But the story of the owl man had my attention for the present. He had worn the bird on his wrist, ‘like a watch’, and when asked what he was about had said the owl was his companion, and went everywhere with him.
‘I told him it was against the by-laws,’ Scholes was saying, at which Flower, who had the Police Manual on his knee, gave chapter and verse: ‘It’s against company by-law number eleven.’
‘Exactly,’ said Scholes. ‘So the bloke… Which number did you say again?’
‘Eleven,’ said Flower. ‘No wait, that’s “Entering or Leaving a Train in Motion”.’ He turned the pages of the book. ‘Here we are: by-law fourteen. “Carriage of Animals in… a Carriage.” Let’s see what he would have been liable for.’
‘It makes no odds, since I don’t have his name and address,’ said Scholes.
‘Forty shillings maximum for a first offence,’ said Flower, ignoring Scholes, ‘or five pounds if he’s done it before.’
‘I never took his name,’ Scholes repeated. ‘I said to him, “You’ll get off at York, and you’ll walk quickly out of the station and you’ll not come back with that thing.” He said, “Will I now?” I said, “Yes, you flipping well will.” He said “Well how do you expect the owl to get back to Leeds?”’

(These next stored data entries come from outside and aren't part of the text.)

## Lysine biosynthesis, DAP aminotransferase pathway, aspartate => lysine (module M00527, complete in this genome)
1. L-Aspartate => 4-Phospho-L-aspartate. ATP + L-Aspartate <=> ADP + 4-Phospho-L-aspartate (R00480, EC 2.7.2.4). Catalysed by aspartate kinase: Bache_1878; bifunctional aspartokinase / homoserine dehydrogenase 1: aspartate kinase (Bache_1164).
2. 4-Phospho-L-aspartate => L-Aspartate 4-semialdehyde. L-Aspartate 4-semialdehyde + Orthophosphate + NADP+ <=> 4-Phospho-L-aspartate + NADPH + H+ (R02291, EC 1.2.1.11). Catalysed by aspartate-semialdehyde dehydrogenase: Bache_0385.
3. L-Aspartate 4-semialdehyde => (2S,4S)-4-Hydroxy-2,3,4,5-tetrahydrodipicolinate. L-Aspartate 4-semialdehyde + Pyruvate <=> (2S,4S)-4-Hydroxy-2,3,4,5-tetrahydrodipicolinate + H2O (R10147, EC 4.3.3.7). Catalysed by 4-hydroxy-tetrahydrodipicolinate synthase: Bache_2296.
4. (2S,4S)-4-Hydroxy-2,3,4,5-tetrahydrodipicolinate => 2,3,4,5-Tetrahydrodipicolinate. 2,3,4,5-Tetrahydrodipicolinate + NAD+ + H2O <=> (2S,4S)-4-Hydroxy-2,3,4,5-tetrahydrodipicolinate + NADH + H+ (R04198, EC 1.17.1.8). Catalysed by 4-hydroxy-tetrahydrodipicolinate reductase: Bache_0586. Alternatively: 2,3,4,5-Tetrahydrodipicolinate + NADP+ + H2O <=> (2S,4S)-4-Hydroxy-2,3,4,5-tetrahydrodipicolinate + NADPH + H+ (R04199, EC 1.17.1.8). Catalysed by 4-hydroxy-tetrahydrodipicolinate reductase: Bache_0586.
5. 2,3,4,5-Tetrahydrodipicolinate => LL-2,6-Diaminoheptanedioate. LL-2,6-Diaminoheptanedioate + 2-Oxoglutarate <=> 2,3,4,5-Tetrahydrodipicolinate + L-Glutamate + H2O (R07613, EC 2.6.1.83). Catalysed by LL-diaminopimelate aminotransferase: Bache_0074, Bache_2074.
6. LL-2,6-Diaminoheptanedioate <=> meso-2,6-Diaminoheptanedioate (R02735, EC 5.1.1.7). Catalysed by diaminopimelate epimerase: Bache_2075.
7. meso-2,6-Diaminoheptanedioate => L-Lysine. meso-2,6-Diaminoheptanedioate <=> L-Lysine + CO2 (R00451, EC 4.1.1.20). Catalysed by diaminopimelate decarboxylase: Bache_1879.

## Histidine biosynthesis, PRPP => histidine (module M00026, complete in this genome)
1. 5-Phospho-alpha-D-ribose 1-diphosphate => 1-(5-Phospho-D-ribosyl)-ATP. 1-(5-Phospho-D-ribosyl)-ATP + Diphosphate <=> ATP + 5-Phospho-alpha-D-ribose 1-diphosphate (R01071, EC 2.4.2.17). Catalysed by ATP phosphoribosyltransferase: Bache_2988.
2. 1-(5-Phospho-D-ribosyl)-ATP => Phosphoribosyl-AMP. 1-(5-Phospho-D-ribosyl)-ATP + H2O <=> Phosphoribosyl-AMP + Diphosphate (R04035, EC 3.6.1.31). Catalysed by phosphoribosyl-AMP cyclohydrolase / phosphoribosyl-ATP pyrophosphohydrolase: phosphoribosyl-AMP cyclohydrolase (Bache_1876).
3. Phosphoribosyl-AMP => 5-(5-Phospho-D-ribosylaminoformimino)-1-(5-phosphoribosyl)-imidazole-4-carboxamide. Phosphoribosyl-AMP + H2O <=> 5-(5-Phospho-D-ribosylaminoformimino)-1-(5-phosphoribosyl)-imidazole-4-carboxamide (R04037, EC 3.5.4.19). Catalysed by phosphoribosyl-AMP cyclohydrolase / phosphoribosyl-ATP pyrophosphohydrolase: phosphoribosyl-AMP cyclohydrolase.
4. 5-(5-Phospho-D-ribosylaminoformimino)-1-(5-phosphoribosyl)-imidazole-4-carboxamide <=> N-(5'-Phospho-D-1'-ribulosylformimino)-5-amino-1-(5''-phospho-D-ribosyl)-4-imidazolecarboxamide (R04640, EC 5.3.1.16). Catalysed by phosphoribosylformimino-5-aminoimidazole carboxamide ribotide isomerase: Bache_1874.
5. N-(5'-Phospho-D-1'-ribulosylformimino)-5-amino-1-(5''-phospho-D-ribosyl)-4-imidazolecarboxamide => D-erythro-1-(Imidazol-4-yl)glycerol 3-phosphate. N-(5'-Phospho-D-1'-ribulosylformimino)-5-amino-1-(5''-phospho-D-ribosyl)-4-imidazolecarboxamide + L-Glutamine <=> D-erythro-1-(Imidazol-4-yl)glycerol 3-phosphate + 1-(5'-Phosphoribosyl)-5-amino-4-imidazolecarboxamide + L-Glutamate (R04558, EC 4.3.2.10). Catalysed by imidazole glycerol-phosphate synthase subunit HisF: Bache_1875; imidazole glycerol-phosphate synthase subunit HisH: Bache_1873.
6. D-erythro-1-(Imidazol-4-yl)glycerol 3-phosphate => 3-(Imidazol-4-yl)-2-oxopropyl phosphate. D-erythro-1-(Imidazol-4-yl)glycerol 3-phosphate <=> 3-(Imidazol-4-yl)-2-oxopropyl phosphate + H2O (R03457, EC 4.2.1.19). Catalysed by imidazoleglycerol-phosphate dehydratase / histidinol-phosphatase: Bache_2985.
7. 3-(Imidazol-4-yl)-2-oxopropyl phosphate => L-Histidinol phosphate. L-Histidinol phosphate + 2-Oxoglutarate <=> 3-(Imidazol-4-yl)-2-oxopropyl phosphate + L-Glutamate (R03243, EC 2.6.1.9). Catalysed by histidinol-phosphate aminotransferase: Bache_2986.
8. L-Histidinol phosphate => L-Histidinol. L-Histidinol phosphate + H2O <=> L-Histidinol + Orthophosphate (R03013, EC 3.1.3.15). Catalysed by imidazoleglycerol-phosphate dehydratase / histidinol-phosphatase: Bache_2985; histidinol-phosphatase (PHP family): Bache_1443, Bache_2939.
9. L-Histidinol => L-Histidinal. L-Histidinol + NAD+ <=> L-Histidinal + NADH + H+ (R03012, EC 1.1.1.23). Catalysed by histidinol dehydrogenase: Bache_2987.
10. L-Histidinal => L-Histidine. L-Histidinal + H2O + NAD+ <=> L-Histidine + NADH + H+ (R01163, EC 1.1.1.23). Catalysed by histidinol dehydrogenase: Bache_2987.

‘It could fly,’ Flower put in. ‘It was a bird, after all.’
‘It was attached to his wrist by a leather strap.’
‘And what happened then?’ asked Flower.
‘He got off the train and went through the ticket gate.’
The interesting part of their conversation was over, so I looked up from the cards and said, ‘Where’s the Chief?’ at which Scholes climbed off the desk. (The word ‘Chief’ was enough to make him do it.)
‘Old station, I think,’ said Flower.
The old station, which was across the way from the new one, had been taken over by the military, and the Chief was very thick with that lot. I looked down at the papers relating to Read. Without paying attention to the detail of the case (he seldom did that) the Chief had expressed surprise that I’d arrested a bloke on this charge. ‘I’ve never run a fellow in for indecent exposure,’ he’d told me, seeming to take a pride in the fact, and the Police Manual did urge that the greatest care be taken in such cases, since ‘the charges are sometimes made by nervous or hysterical females on the most slender evidence’.